No Gene… no Jennifer Perry… there was the lawyer and one Commission member, I think the new Chairperson. That is it.

Apparently the ORD crowd was not too interested in the snake oil the lawyer was there to peddle.

PubDog, I totally agree with your take on O’Hare. It’s too late. Blame Daley and Jan? Sure. Why not.

Building on your comment about “simplistic local partisan Republicans” — well, I’m not one of those.

I’ll vote for almost any Democrat or Republican who wants to control government spending and reduce my taxes.

The problem is, we don’t have many of those, Remocrat or Depublican.

I think, though, Joel Pollak totally beats out Jan Schakowsky. He’ll reduce the role of government, while Jan will keep on taxing and spending.

It’s not simplistic. It’s not partisan. It’s not even Republican. But: Joel Pollak for U.S. Congress!

Very good column Thank you

So you believe what Joel is saying during a campaign?!?!?!?!?! You, my friend, are “simplistic”!!!!

“Unless City Hall starts deploying Stinger surface-to-air missiles to those embattled residents in the Belle Plaine corridor.”

Having trouble believing you actually said that, even in sarcasm.

EDITOR’S NOTE:  It wasn’t merely in “sarcasm,” it was in full-blown mockery.

I know this is not the subject of your post, but I do not where to turn, and I know how you feel about secrecy in government.

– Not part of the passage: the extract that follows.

Column: mmc5.xlsx-DEGs-CRISPR_perturbation
Caption: with a single-cell transcriptomic and proteomic readout (Mimitou et al., 2019; Figure 5 A; **Table S5**)  Table S5. ECCITE-Seq Reagents and Differentially Expressed Genes, Related to Figures 5 and S5 and STAR Methods
Genes (11): ACE2, ATP6AP1, ATP6V1A, CCDC22, CNOT4, HNRNPC, NPC1, PIK3C3, RAB7A, TMEM165, ZC3H18

Column: mmc5.xlsx-DEGs-gene
Genes (1609): AARS1, AATF, ABCC2, ABCC3, ABCE1, ABHD14B, ABHD2, ABRACL, ACAT2, ACBD6, ACOT13, ACSL3, ACSL4, ACTA2, ACTB, ACTG1, ACTMAP, ACTN4, ACTR3, ACYP2, ADAM10, ADISSP, ADM, ADRM1, ADSL, AFG3L2, AGR2, AGTRAP, AHCY, AHNAK, AHNAK2, AHSA1, AIMP2, AJM1, AK2, AK3, AK4, AKAP12, AKR1A1, AKR1B1, AKR1B10, AKR1C1, AKR1C2, AKR1C3, AKR7A2, ALDH1A1, ALDH3A1, ALDH3A2, ALDH3B1, ALDOA, ALDOC, ALKBH6, ALYREF, AMIGO2, AMZ2, ANAPC11, ANAPC13, ANAPC16, ANGPTL4, ANLN, ANP32A, ANP32B, ANP32E, ANTKMT, ANXA1, ANXA2, ANXA3, ANXA4, AOPEP, AP1M2, AP2S1, AP3S1, APEX1, APIP, APOC1, APP, APRT, AREG, ARF1, ARF6, ARHGDIA, ARIH2, ARL16, ARL3, ARL4C, ARLN, ARPC1B, ARPC2, ARPC5L, ARRB2, ASAH1, ASF1B, ASPH, ASPHD1, ASPM, ATAD2, ATAD5, ATF3, ATF4, ATG12, ATG3, ATIC, ATOX1, ATP1B1, ATP2A2, ATP5F1A, ATP5F1B, ATP5F1C, ATP5F1D, ATP5F1E, ATP5MC1, ATP5MC3, ATP5PB, ATP5PD, ATP6AP1, ATP6AP2, ATP6V0E1, ATP6V1F, ATP6V1G1, ATXN10, AURKA, AURKAIP1, AURKB, AVPI1, B2M, B9D1, BAG1, BAG3, BANF1, BAZ1B, BBLN, BCAT2, BCCIP, BCL2L1, BCL2L12, BCLAF1, BDP1, BEX3, BFSP1, BHLHE40, BIRC3, BIRC5, BIRC6, BLOC1S2, BLVRB, BNIP3, BNIP3L, BOD1, BOP1, BRCA1, BRD2, BRI3, BRIX1, BRK1, BRMS1, BSG, BTF3, BTG1, BUB3, BUD23, BUD31, BZW2, C11orf58, C12orf75, C15orf40, C1QBP, C1S, C1orf122, C1orf53, C3, C9orf85, CA12, CA9, CACYBP, CALD1, CALM1, CALM2, CALM3, CALR, CALU, CAMK2N1, CAMLG, CAPN2, CAPRIN1, CARHSP1, CAV1, CAV2, CAVIN1, CBR1, CBX1, CBX3, CBX5, CCDC106, CCDC167, CCDC25, CCDC85B, CCDC86, CCDC90B, CCL2, CCM2, CCNA2, CCNB1, CCNB1IP1, CCNB2, CCND3, CCNI, CCPG1, CCT2, CCT3, CCT4, CCT5, CCT6A, CCT7, CCT8, CD151, CD24, CD320, CD38, CD44, CD46, CD55, CD59, CD63, CD68, CD70, CD9, CD99, CDA, CDC123, CDC20, CDC25B, CDC37, CDC6, CDCA2, CDCA3, CDCA5, CDCA7, CDCA8, CDK1, CDK2AP2, CDK4, CDKN1A, CDKN3, CDT1, CEACAM6, CEBPB, CEBPD, CEBPZOS, CENPA, CENPF, CENPK, CENPM, CENPN, CENPV, CENPW, CENPX, CEP55, CES2, CFD, CFL1, CHAF1A, CHAMP1, CHCHD10, CHCHD4, CHCHD5, CHLSN, CHMP2B, CHORDC1, CIAO2B, CIAPIN1, CITED4, CKB, CKS1B, CKS2, CLCF1, CLEC11A, CLIC1, CLPTM1L, CLSPN, CLTA, CLU, CMC1, CMPK1, CNBP, CNFN, CNN3, COA1, COA4, COA5, COA6, COMMD4, COMMD6, COMT, COPS3, COPS6, COPZ1, COPZ2, COQ4, COTL1, COX14, COX19, COX20, COX4I1, COX5A, COX7A2L, COX8A, COXFA4L3, CPA4, CPLX2, CPSF6, CRIP2, CRIPT, CRTAP, CRYAB, CSE1L, CST3, CSTB, CTCF, CTNNAL1, CTSB, CTSD, CTSL, CTSS, CUEDC2, CUTA, CUTC, CXCL1, CXCL5, CXCL8, CYB5A, CYB5B, CYB5R3, CYC1, CYCS, CYP24A1, CYP51A1, CYSTM1, DAB2, DAZAP1, DBI, DCAF13, DCBLD2, DCTPP1, DCUN1D5, DCXR, DDB2, DDIT3, DDIT4, DDX23, DDX24, DDX27, DDX39A, DDX46, DDX56, DECR1, DEF8, DEK, DERA, DGUOK, DHCR24, DHCR7, DHFR, DKC1, DKK1, DLGAP5, DLL3, DMAC1, DMKN, DNAJA1, DNAJA2, DNAJA3, DNAJB1, DNAJC2, DNAJC7, DNAJC8, DNAJC9, DNMT1, DPM2, DPM3, DPP7, DPY30, DPYSL2, DRAP1, DSG2, DSTN, DTWD1, DTYMK, DUSP23, DUSP3, DUT, DYNC2I2, DYNLL1, E2F1, EBNA1BP2, ECHS1, ECI1, ECT2, EDF1, EDN1, EEA1, EEF1A1, EEF1B2, EEF1D, EEF2, EEIG1, EFHD2, EID1, EIF1, EIF1AX, EIF2AK1, EIF2S1, EIF2S2, EIF2S3, EIF3A, EIF3D, EIF3F, EIF3G, EIF3H, EIF3I, EIF3K, EIF4A2, EIF4A3, EIF4E, EIF4EBP1, EIF4G1, EIF4H, EIF5, EIF5A, EIF6, ELF3, ELOB, EMC10, EMC9, EMD, EMG1, EML4, EMP2, EMP3, ENO1, ENO2, ENY2, EPAS1, EPHX1, EPRS1, ERAL1, ERCC1, EREG, ERG28, ERGIC1, ERH, ERO1A, ETFA, ETFRF1, ETHE1, EWSR1, EXOSC4, EXOSC5, EXOSC8, EZH2, FAAP20, FABP5, FADS1, FADS2, FAM162A, FAM174C, FAM24B, FAM50A, FANCI, FARSA, FARSB, FASN, FASTKD4, FBL, FBN2, FBXL5, FBXO17, FBXO32, FBXW5, FDFT1, FDPS, FDXR, FEN1, FEZ2, FH, FHL2, FIBP, FKBP3, FKBP4, FLNB, FLOT2, FN1, FNDC3B, FOSL1, FOXM1, FTH1, FTL, FUS, FXYD5, G3BP1, G6PD, GADD45A, GADD45GIP1, GALE, GALK1, GALNT1, GAPDH, GCLM, GCNT3, GDF15, GDI2, GEMIN4, GET3, GFER, GFUS, GGCT, GGH, GGNBP2, GINS2, GLIPR1, GLOD4, GLRX, GLRX3, GLRX5, GLS, GMCL1, GMNN, GMPS, GNAS, GNB2, GNG11, GNPDA1, GNPTG, GOLGB1, GOPC, GOT2, GPATCH4, GPI, GPRC5A, GPS1, GPX2, GPX4, GRB2, GRN, GRPEL1, GRWD1, GSPT1, GSTZ1, GTF2A2, GTF3C6, GTPBP4, GTSE1, GUK1, GULP1, H1-0, H1-10, H1-3, H1-4, H2AJ, H2AX, H2AZ1, H2AZ2, H3-3A, H3-3B, H4C3, H4C8, HACD1, HAUS4, HCFC1R1, HDAC1, HDDC3, HDGF, HEBP1, HECTD1, HELLS, HERC4, HIF1A, HIGD1A, HIKESHI, HINT1, HJURP, HLA-C, HLTF, HM13, HMBS, HMGA1, HMGB1, HMGB2, HMGB3, HMGCR, HMGCS1, HMGN2, HMMR, HMOX1, HNRNPA0, HNRNPA2B1, HNRNPA3, HNRNPAB, HNRNPC, HNRNPD, HNRNPDL, HNRNPF, HNRNPH3, HNRNPK, HNRNPL, HNRNPM, HNRNPR, HNRNPU, HNRNPUL1, HOXB8, HPF1, HPGD, HPRT1, HPS1, HRAS, HSBP1, HSD17B10, HSP90AA1, HSP90AB1, HSP90B1, HSPA1A, HSPA4, HSPA5, HSPA8, HSPA9, HSPB1, HSPB8, HSPBP1, HSPD1, HSPG2, HTATIP2, HTATSF1, IAH1, IARS2, ID1, ID2, ID3, IDH1, IDI1, IER3, IFI27L2, IFRD1, IFRD2, IFT20, IFT27, IGFBP1, IGFBP3, IGFBP4, IGFBP7, IL18, ILF2, ILF3, IMMP1L, IMP3, IMPA2, IMPDH2, INO80E, INSIG1, INTS10, IP6K2, IRF2BP2, ISCU, ISOC2, ITGA3, ITGB1, ITM2B, JAK1, JOSD2, JPT1, JUN, JUNB, KCNMA1, KDELR1, KHDRBS1, KIF20B, KIF22, KPNA2, KPNB1, KRCC1, KRT18, KRT19, KRT7, KRT8, KRT81, KRT85, KTN1, KXD1, KYNU, L3HYPDH, LACTB, LAMP2, LAMTOR1, LAMTOR2, LAMTOR4, LAMTOR5, LAPTM4B, LARP6, LARS1, LAS1L, LBH, LBR, LCN2, LDHA, LDLR, LDOC1, LEPROTL1, LETMD1, LGALS1, LGALS3, LIG1, LIMCH1, LITAF, LMAN1, LMNA, LMNB1, LMNB2, LMO4, LOXL2, LPIN1, LRP10, LRPPRC, LRR1, LRRC59, LSM14A, LSM2, LSM3, LSM4, LUC7L, LXN, LY6E, LYPD1, LYPLA1, LYRM1, M6PR, MACROH2A1, MAD2L1, MAGOH, MAGOHB, MALL, MALSU1, MANF, MAP1B, MAP1LC3B, MAP2K2, MAP3K13, MARCKS, MARCKSL1, MATN2, MBOAT7, MCM10, MCM2, MCM3, MCM4, MCM5, MCM6, MCM7, MDH1, MDH2, MDM2, MED10, MELK, MELTF, MESD, MET, METRN, METTL23, METTL5, MFGE8, MFSD1, MGAT4B, MGST1, MGST3, MIEN1, MIF, MIPEP, MIS18BP1, MKI67, MKNK2, MLEC, MLLT11, MMAB, MMADHC, MMP24OS, MORC4, MPDU1, MPLKIP, MPST, MRPL11, MRPL13, MRPL15, MRPL16, MRPL18, MRPL20, MRPL21, MRPL22, MRPL24, MRPL27, MRPL28, MRPL3, MRPL36, MRPL4, MRPL40, MRPL45, MRPL46, MRPL47, MRPL51, MRPL52, MRPL58, MRPS16, MRPS18B, MRPS18C, MRPS2, MRPS21, MRPS23, MRPS26, MRPS33, MRPS34, MRPS35, MRPS7, MRRF, MRTO4, MSH6, MSMO1, MSRB2, MT-CO1, MT-CO2, MT-CO3, MT-CYB, MT-ND1, MT-ND2, MT-ND3, MT-ND4, MT-ND4L, MT-ND5, MT-ND6, MT1X, MT2A, MTHFD1, MTHFD1L, MTHFD2, MUC12, MUC3A, MVB12A, MVD, MYBL2, MYG1, MYL12A, MYL5, MYL6, MYO19, NAA20, NACA, NADSYN1, NAE1, NAMPT, NAP1L1, NASP, NBDY, NCAPD2, NCAPG, NCBP2AS2, NCOA4, NCOR1, NDRG1, NDUFA10, NDUFA12, NDUFA3, NDUFA8, NDUFAB1, NDUFAF3, NDUFB10, NDUFB2, NDUFB6, NDUFB9, NDUFC1, NDUFS2, NDUFS3, NDUFS5, NDUFS6, NDUFS8, NDUFV3, NEU1, NFIC, NFKBIA, NFU1, NGDN, NGRN, NHP2, NICOL1, NINJ1, NIP7, NIPSNAP1, NIT2, NMRAL1, NNMT, NOB1, NOL11, NOL7, NOLC1, NONO, NOP10, NOP16, NOP56, NOP58, NOPCHAP1, NOSIP, NPC1, NPC2, NPDC1, NPM1, NPM3, NQO1, NQO2, NR0B1, NR3C1, NSD2, NSFL1C, NSMCE1, NSMCE4A, NSUN2, NT5C, NT5C3A, NTMT1, NUBP2, NUCB1, NUCKS1, NUCLEOLIN, NUDC, NUDCD2, NUDT1, NUDT14, NUDT21, NUDT5, NUP37, NUPR1, OAZ1, OCIAD1, OCIAD2, ODC1, OPTN, ORAI3, ORC6, ORMDL1, OST4, OTUB1, OXLD1, P4HA1, P4HB, PA2G4, PABPC1, PAF1, PAFAH1B3, PAGR1, PAICS, PALLD, PAPPA, PARK7, PARP1, PAWR, PAXX, PBK, PCBD1, PCBP1, PCBP2, PCDH9, PCED1B, PCNA, PCNP, PCSK1N, PCYT2, PDAP1, PDCD2, PDCD5, PDE10A, PDHA1, PDIA4, PDIA6, PDLIM1, PDLIM5, PDXK, PDZK1IP1, PEA15, PEG10, PELP1, PEMT, PEPD, PERP, PEX39, PFDN2, PFDN4, PFDN6, PGAM1, PGD, PGK1, PGM2L1, PGP, PHB1, PHB2, PHF19, PHF5A, PHGDH, PHLDA1, PHLDA2, PHLDA3, PIH1D1, PIMREG, PIN4, PIP, PIR, PITX1, PKM, PKMYT1, PLAAT3, PLAU, PLAUR, PLD3, PLIN2, PLK1, PLK2, PLOD2, PLP2, PLPP2, PMEPA1, PMVK, PNPLA2, PNPLA4, PNRC1, POLD2, POLR1D, POLR2C, POLR2E, POLR2G, POLR2I, POLR2K, POLR2L, POLR3K, PON3, POP4, POP7, POR, PPA1, PPIA, PPIB, PPIH, PPM1G, PPP1CA, PPP1CC, PPP1R14A, PPP1R14B, PPP2R1A, PPP5C, PQBP1, PRDX1, PRDX3, PRDX4, PRDX5, PRDX6, PRELID1, PRELID3B, PRKDC, PRMT1, PROCR, PRPF19, PRPF31, PRPF40A, PRPF6, PRPF8, PRR13, PRR15, PRSS23, PRXL2A, PSAP, PSAT1, PSIP1, PSMA3, PSMA4, PSMA5, PSMA7, PSMB1, PSMB2, PSMB3, PSMB5, PSMB6, PSMB7, PSMC1, PSMC2, PSMC3, PSMC4, PSMC5, PSMC6, PSMD1, PSMD11, PSMD12, PSMD13, PSMD2, PSMD3, PSMD4, PSMD6, PSMD7, PSMD8, PSME2, PSME3, PSME3IP1, PSMF1, PSMG4, PSPC1, PTBP1, PTEN, PTGES, PTGES2, PTGES3, PTGR1, PTK2, PTMA, PTMS, PTOV1, PTRH2, PTTG1, PUF60, PUS1, PXMP2, PYCARD, PYCR1, QSOX1, RAB10, RAB27B, RAB31, RAB32, RAB3B, RAB40B, RAB7A, RABEPK, RABL6, RAC3, RACGAP1, RACK1, RAD21, RAD51C, RAE1, RAN, RANBP1, RARRES1, RBBP4, RBBP7, RBCK1, RBIS, RBM17, RBM25, RBM3, RBM39, RBM42, RBM8A, RBMX, RBX1, RCC1, RCN2, REEP3, REEP4, RER1, RFC2, RFC4, RFK, RHBDD2, RHNO1, RHOA, RHOBTB3, RHOF, RHOQ, RIDA, RMI2, RNASEH2C, RNASEK, RND3, RNF167, RNF187, RNH1, RNPS1, ROMO1, RP9, RPA3, RPAIN, RPL10, RPL11, RPL12, RPL13A, RPL14, RPL22L1, RPL24, RPL26, RPL28, RPL30, RPL32, RPL34, RPL35, RPL35A, RPL36AL, RPL39, RPL39L, RPL41, RPL5, RPL7A, RPLP0, RPLP1, RPN1, RPP25L, RPP30, RPS12, RPS14, RPS15A, RPS19, RPS2, RPS21, RPS23, RPS24, RPS27, RPS27A, RPS27L, RPS28, RPS3, RPS3A, RPS4X, RPS4Y1, RPS8, RRAD, RRM1, RRM2, RRM2B, RRP7A, RSL1D1, RTCB, RTL8C, RTN3, RTN4, RTRAF, RUVBL1, RUVBL2, S100A10, S100A16, S100A3, S100A4, S100A6, SAC3D1, SACK1D, SAE1, SARAF, SAT1, SAT2, SBDS, SCAND1, SCCPDH, SCD, SCO2, SDCBP, SDF2L1, SDHB, SDHC, SEC13, SEC61G, SELENOH, SELENOM, SELENOW, SEM1, SERBP1, SERF2, SERINC2, SERPINB6, SERPINE1, SERPINE2, SERTAD1, SET, SEZ6L2, SF1, SF3B2, SF3B4, SF3B5, SFN, SFPQ, SFRP1, SFXN1, SH3BGRL3, SHC1, SHISA4, SHMT1, SIGIRR, SIVA1, SKA2, SKIC8, SLBP, SLC16A3, SLC1A5, SLC25A1, SLC25A11, SLC25A3, SLC25A4, SLC25A5, SLC25A6, SLC27A2, SLC27A5, SLC2A1, SLC2A4RG, SLC3A2, SLC7A5, SLIRP, SLPI, SLTM, SMAD2, SMARCC1, SMC1A, SMC3, SMC4, SMIM19, SMIM29, SMKR1, SMS, SNAPC5, SNORC, SNRNP25, SNRNP40, SNRNP70, SNRPA, SNRPA1, SNRPB, SNRPB2, SNRPC, SNRPD1, SNRPD2, SNRPE, SNRPF, SNRPG, SNU13, SNX17, SNX3, SNX6, SNX8, SOD1, SOX4, SPAG5, SPATS2L, SPINT2, SPNS1, SPP1, SQLE, SQSTM1, SRA1, SRGN, SRI, SRM, SRP9, SRPK1, SRPK2, SRRT, SRSF10, SRSF11, SRSF2, SRSF3, SRSF7, SSB, SSBP1, SSH2, SSNA1, SSR4, SSRP1, ST13, STC2, STIP1, STK17A, STK32C, STMN1, STMP1, STOM, STOML2, STYXL1, SUCLG1, SUGCT, SUMO1, SUMO2, SUPT16H, SURF2, SYNGR2, SYNPO, SYT1, SYTL2, TACC3, TACO1, TAF12, TAF15, TAF9, TAGLN, TAGLN2, TALDO1, TATDN1, TBC1D7, TBCB, TCAF1, TCEA1, TCEAL9, TCERG1, TCF25, TCIM, TCP1, TDP2, TECR, TESC, TEX30, TFAM, TFDP1, TFPI, TFPI2, TGFB2, TGFBI, TGFBR2, TGM2, THOC3, THOC6, THOC7, THRAP3, TIAL1, TIMCC, TIMELESS, TIMM10, TIMM13, TIMM17A, TIMM17B, TIMM23, TIMM50, TIMP1, TIMP2, TJP1, TK1, TKT, TM4SF1, TM4SF20, TM7SF2, TM7SF3, TMCC1, TMED9, TMEM106B, TMEM106C, TMEM126A, TMEM134, TMEM141, TMEM147, TMEM14B, TMEM160, TMEM165, TMEM167A, TMEM205, TMEM219, TMEM230, TMEM256, TMEM258, TMEM263, TMEM97, TMPO, TMSB10, TMSB4X, TNFAIP1, TNFAIP2, TNFRSF12A, TNFRSF1A, TNFSF9, TNIP1, TNNT1, TNPO1, TOMM22, TOMM40, TOMM7, TOP1, TOP2A, TP53, TP53I3, TPBG, TPGS1, TPI1, TPM1, TPM2, TPM3, TPM4, TPR, TPRKB, TPT1, TPX2, TRA2B, TRAF4, TRAM1, TRAP1, TRAPPC2L, TRAPPC6A, TRIB3, TRIM28, TRIP13, TRIR, TRMT112, TRNP1, TROAP, TSEN15, TSPAN14, TSPAN15, TSPAN4, TTC3, TUBA1A, TUBA1B, TUBA1C, TUBA4A, TUBB, TUBB4B, TUBGCP2, TUFM, TXN, TXNL1, TYMS, U2AF2, U2SURP, UBA2, UBB, UBC, UBE2C, UBE2D3, UBE2H, UBE2I, UBE2L3, UBE2M, UBE2N, UBE2S, UBE2T, UBE2V2, UBE3C, UBL4A, UBL5, UBR4, UBTF, UBXN1, UCHL1, UCK2, UCP2, UGDH, UHRF1, UMPS, UNG, UPK1B, UPP1, UQCC2, UQCC3, UQCC5, UQCR11, UQCRC1, UQCRFS1, UQCRQ, USP1, USP8, UTP14A, UTP18, VAPA, VAT1, VBP1, VCAN, VCP, VDAC1, VDAC2, VDAC3, VIM, VMP1, VPS13C, VPS25, VPS29, VTI1B, WASHC5, WDR18, WDR74, WDR77, WNT7B, WSB1, XRCC5, XRCC6, XRN2, XTBD1, YBEY, YBX3, YIF1B, YLPM1, YPEL3, YPEL5, YWHAB, YWHAE, YWHAH, YWHAQ, YWHAZ, ZBED11, ZC3H18, ZC3H8, ZCRB1, ZDHHC12, ZFAND1, ZFAND2A, ZFAND6, ZFP36, ZFR, ZFTRAF1, ZMAT3, ZNF207, ZNF226, ZNF428, ZNF580, ZNF706, ZNFX1, ZNRD2, ZP3, ZSWIM7, ZWINT, ZYX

Perhaps you can expose this miscarriage of government:

the District 64 bigwigs are going into CLOSED session to evaluate and interview candidates for a replacement board member. Shouldn’t those interviews be open to the public? They say they will vote in open, but that will just be a rubber stamp to what was decided in closed session.

This smells. It reeks. It is putrid.

PH: You are right about District 64’s board reeking. It has reeked for since it brought in carpetbagging Fred Schroeder from Schaumburg back in the 1990s. District 64 is the least transparent of all the local governmental bodies, and the biggest spender to boot. So a closed session to pick a board member is no surprise to me.

EDITOR’S NOTE:  People…we agree that closed session board picks reek.  But can we please stay on topic?

I think readers would like to see more about draining the swamp that is D64.

EDITOR’S NOTE:  And well they should.  But, frankly, we don’t see anything close to the level of interest they show for City government – presumably because D-64 is perhaps the least transparent and accountable local governmental body.  And in our opinion, that’s primarily because of the teacher-friendly School Board General Caucus which dominates the process and is responsible for all but one District 64 board member since at least 1997.